Posted by: Fleet Licence Check - Friday, October 14, 2016

The length of time penalty points stay on your driving licence is a much more complicated subject than it seems. Here we explain the basics, and what the law could mean for you.


How it works

Different driving offences carry different amounts of endorsements or penalty points, ranging from 3 to 11. Depending on the nature of your offence, these points will have to stay on your driving record for either 4 or 11 years. Some of the most common examples include:

Careless driving: 3 to 9 points (4 years)

Breaking the speed limit: 3 to 6 points (4 years)

Driving without insurance: 6 to 8 points (4 years)

Drink driving: 3 to 11 points (11 years)

A full list of driving offences and the penalties they incur can be found here.

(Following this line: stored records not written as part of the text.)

27. 3-hydroxyacyl-(acyl-carrier-protein) dehydratase, EC 4.2.1.59
   [FA0706] 16:0;O-acp [(3R)-3-Hydroxypalmitoyl-(acyl-carrier-protein)] => H2O, water + [FA0706] 16:1(2E)-acp [trans-Hexadec-2-enoyl-(acyl-carrier-protein)]  (chloroplast)
   Genes: GH714_034293 or lcl_JAAGAX010000006.1_prot_KAF2309041.1_2758 or lcl_JAAGAX010000006.1_prot_KAF2312336.1_2151
   Evidence: PMID 19101548

28. enoyl-(acyl carrier protein) reductase, EC 1.3.1.9
   NADH + H+, proton + [FA0706] 16:1(2E)-acp [trans-Hexadec-2-enoyl-(acyl-carrier-protein)] => NAD+ + [FA0706] 16:0-acp [Hexadecanoyl-[acyl-carrier-protein]]  (chloroplast)
   Genes: lcl_JAAGAX010000016.1_prot_KAF2289470.1_561 or lcl_JAAGAX010000017.1_prot_KAF2286217.1_893

29. ketoacyl-(ACP) synthase II, EC 2.3.1.179
   H+, proton + Malonyl-acyl-carrier-protein + [FA0706] 16:0-acp [Hexadecanoyl-[acyl-carrier-protein]] => CO2, carbon dioxide + holo-[acyl-carrier-protein] + [FA0706] 18:1;O-acp [3-Oxostearoyl-(acyl-carrier-protein)]  (chloroplast)

30. 3-oxoacyl-(acyl-carrier-protein) reductase, EC 1.1.1.100
   NADPH + H+, proton + [FA0706] 18:1;O-acp [3-Oxostearoyl-(acyl-carrier-protein)] => NADP+ + [FA0706] 18:0;O-acp [(R)-3-Hydroxyoctadecanoyl-(acyl-carrier-protein)]  (chloroplast)
   Genes: GH714_005196

31. 3-hydroxyacyl-(acyl-carrier-protein) dehydratase, EC 4.2.1.59
   [FA0706] 18:0;O-acp [(R)-3-Hydroxyoctadecanoyl-(acyl-carrier-protein)] => H2O, water + [FA0706] 18:1(2E)-acp [trans-Octadec-2-enoyl-(acyl-carrier-protein)]  (chloroplast)
   Genes: GH714_034293 or lcl_JAAGAX010000006.1_prot_KAF2309041.1_2758 or lcl_JAAGAX010000006.1_prot_KAF2312336.1_2151
   Evidence: PMID 19101548

32. enoyl-(acyl carrier protein) reductase, EC 1.3.1.9
   NADH + H+, proton + [FA0706] 18:1(2E)-acp [trans-Octadec-2-enoyl-(acyl-carrier-protein)] => NAD+ + [FA0706] 18:0-acp [Stearoyl-(acyl-carrier-protein)]  (chloroplast)
   Genes: lcl_JAAGAX010000016.1_prot_KAF2289470.1_561 or lcl_JAAGAX010000017.1_prot_KAF2286217.1_893

33. stearoyl-(acyl-carrier-protein) 9-desaturase, EC 1.14.19.2
   O2, oxygen + 2 H+, proton + 2 Reduced ferredoxin + [FA0706] 18:0-acp [Stearoyl-(acyl-carrier-protein)] => 2 H2O, water + 2 Oxidized ferredoxin + [FA0706] 18:1(9Z)-acp [Oleoyl-(acyl-carrier-protein)]  (chloroplast)
   Genes: GH714_008256 or GH714_008261 or lcl_JAAGAX010000014.1_prot_KAF2292023.1_1103
   Evidence: PMID 17072561

34. 3-oxoacyl-(acyl-carrier-protein) reductase, EC 1.1.1.100
   NADPH + H+, proton + [FA0706] 6:1;O-acp [3-Oxohexanoyl-(acyl-carrier-protein)] => NADP+ + [FA0706] 6:0;O-acp [(R)-3-Hydroxyhexanoyl-(acyl-carrier-protein)]  (chloroplast)
   Genes: GH714_005196

35. 3-hydroxyacyl-(acyl-carrier-protein) dehydratase, EC 4.2.1.59
   [FA0706] 6:0;O-acp [(R)-3-Hydroxyhexanoyl-(acyl-carrier-protein)] => H2O, water + [FA0706] 6:1(2E)-acp [trans-Hex-2-enoyl-(acyl-carrier-protein)]  (chloroplast)
   Genes: GH714_034293 or lcl_JAAGAX010000006.1_prot_KAF2309041.1_2758 or lcl_JAAGAX010000006.1_prot_KAF2312336.1_2151
   Evidence: PMID 19101548

36. 3-oxoacyl-(acyl-carrier-protein) reductase, EC 1.1.1.100
   NADPH + H+, proton + [FA0706] 8:1;O-acp [3-Oxooctanoyl-(acyl-carrier-protein)] => NADP+ + [FA0706] 8:1;O-acp [(3R)-3-Hydroxyoctanoyl-(acyl-carrier-protein)]  (chloroplast)
   Genes: GH714_005196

Endorsements can start from either the date of your conviction or the date on which you committed the offence.

If you build up 12 or more points within a three-year period, you will automatically be banned from driving for six months. New drivers have to retake their tests if they get 6 or more points within their first two years of driving.

Driving laws in Northern Ireland are slightly different to the rest of the UK; more information can be found here.

How long are points valid for?

This is where it gets complicated. A 4-year endorsement is only “valid” for the first 3 years, while an 11-year endorsement is only “valid” for the first 10. During the last year they remain on your licence, they don’t count towards your points total; however, they can be taken into account in court if you commit another offence within that year.

How can an endorsement affect you?

Obviously it means you’ll have to drive more carefully if you want to avoid accruing more points and ending up with a driving ban. In addition, information about your endorsement is available for the whole term of a 4-year endorsement, or the first 5 years of an 11-year endorsement. That means employers can know about it, as can your insurance company. However, after these times the conviction is considered “spent” and legally you cannot receive less favourable treatment as a result of a spent conviction. So even though your insurance company still has the right to ask about previous endorsements, once they’re spent, you are legally entitled to the same terms as other drivers.